Search the records for "Major". Copy every line where it appears.

(Dataset entries)
=== Begin Enclosure ===
L-valine reversible transport via proton symport | H+ [extracellular space] + L-valine [extracellular space] <-> H+ [cytosol] + L-valine [cytosol] | several | - | g.203.peg.2203 or g.203.peg.2784 or g.203.peg.2065 | -
D-xylose transport via ABC system | ATP [cytosol] + H2O [cytosol] + aldehydo-D-xylose [extracellular space] -> ADP [cytosol] + H+ [cytosol] + phosphate [cytosol] + aldehydo-D-xylose [cytosol] | several | - | - | -
zinc transport via ABC system | ATP [cytosol] + H2O [cytosol] + Zinc [extracellular space] -> ADP [cytosol] + H+ [cytosol] + phosphate [cytosol] + Zinc [cytosol] | several | 3.6.3.5 | g.203.peg.929 and g.203.peg.29 and g.203.peg.1923 | -
ATP-Binding Cassette (ABC) Tcdb:3.A.1.201.2 | ATP [cytosol] + glycochenodeoxycholate [cytosol] + H2O [cytosol] -> ADP [cytosol] + glycochenodeoxycholate [extracellular space] + H+ [cytosol] + phosphate [cytosol] | several | - | - | -
Major Facilitator (Mfs) Tcdb:2.A.18.6.3 | L-glutamate [extracellular space] + Sodium [extracellular space] -> L-glutamate [cytosol] + Sodium [cytosol] | several | - | g.203.peg.907 or g.203.peg.112 or g.203.peg.2501 | -
Major Facilitator(MFS) TCDB:2.A.1.14.6 | Chloride [extracellular space] <-> Chloride [cytosol] | several | - | g.203.peg.2820 or g.203.peg.2547 | -
H+/K+ Gastric/Non-Gastric P-ATPase And ABC ATPase | ATP [cytosol] + H2O [cytosol] + potassium [extracellular space] -> ADP [cytosol] + H+ [extracellular space] + potassium [cytosol] + phosphate [cytosol] | several | 3.6.3.10, 3.6.3.12 | g.203.peg.36 or g.203.peg.816 or g.203.peg.596 | -
potassium transport via uniport reversible (facilitated diffusion) | potassium [extracellular space] <-> potassium [cytosol] | several | - | - | -
potassium proton antiporter irreversible | H+ [extracellular space] + potassium [cytosol] -> H+ [cytosol] + potassium [extracellular space] | several | - | g.203.peg.1633 or g.203.peg.1541 | -
magnesium transport via ABC system | ATP [cytosol] + H2O [cytosol] + magnesium [extracellular space] -> ADP [cytosol] + H+ [cytosol] + magnesium [cytosol] + phosphate [cytosol] | several | 3.6.3.2 | - | -
magnesium transport in/out via permease (no H+) | magnesium [cytosol] <-> magnesium [extracellular space] | several | - | g.203.peg.1641 or g.203.peg.975 | -
Putrescine-ABC transport | ATP [cytosol] + H2O [cytosol] + Putrescine [extracellular space] -> ADP [cytosol] + H+ [cytosol] + phosphate [cytosol] + Putrescine [cytosol] | several | 3.6.3.31 | unknown genes and g.203.peg.726 and g.203.peg.131 and unknown genes | -
putrescine excretion (cytosol to extracellular) | Putrescine [cytosol] -> Putrescine [extracellular space] | several | - | - | -
D-ribose transport out via ABC system | ATP [cytosol] + H2O [cytosol] + D-ribose [cytosol] -> ADP [cytosol] + H+ [cytosol] + phosphate [cytosol] + D-ribose [extracellular space] | several | - | g.203.peg.172 and (g.203.peg.767 or g.203.peg.105) and g.203.peg.229 and g.203.peg.316 | -
D-ribose transport via ABC system | ATP [cytosol] + H2O [cytosol] + D-ribose [extracellular space] -> ADP [cytosol] + H+ [cytosol] + phosphate [cytosol] + D-ribose [cytosol] | several | 3.6.3.17 | g.203.peg.316 and g.203.peg.229 and (g.203.peg.105 or g.203.peg.767) and g.203.peg.172 | -
spermidine transport via ABC system | ATP [cytosol] + H2O [cytosol] + Spermidine [extracellular space] -> ADP [cytosol] + H+ [cytosol] + phosphate [cytosol] + Spermidine [cytosol] | several | 3.6.3.31 | unknown genes and g.203.peg.131 and g.203.peg.726 and unknown gene | -
spermidine excretion (cytosol to extracellular) | Spermidine [cytosol] -> Spermidine [extracellular space] | several | - | - | -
=== End Enclosure ===
[Task result]
Major Facilitator (Mfs) Tcdb:2.A.18.6.3 | L-glutamate [extracellular space] + Sodium [extracellular space] -> L-glutamate [cytosol] + Sodium [cytosol] | several | - | g.203.peg.907 or g.203.peg.112 or g.203.peg.2501 | -
Major Facilitator(MFS) TCDB:2.A.1.14.6 | Chloride [extracellular space] <-> Chloride [cytosol] | several | - | g.203.peg.2820 or g.203.peg.2547 | -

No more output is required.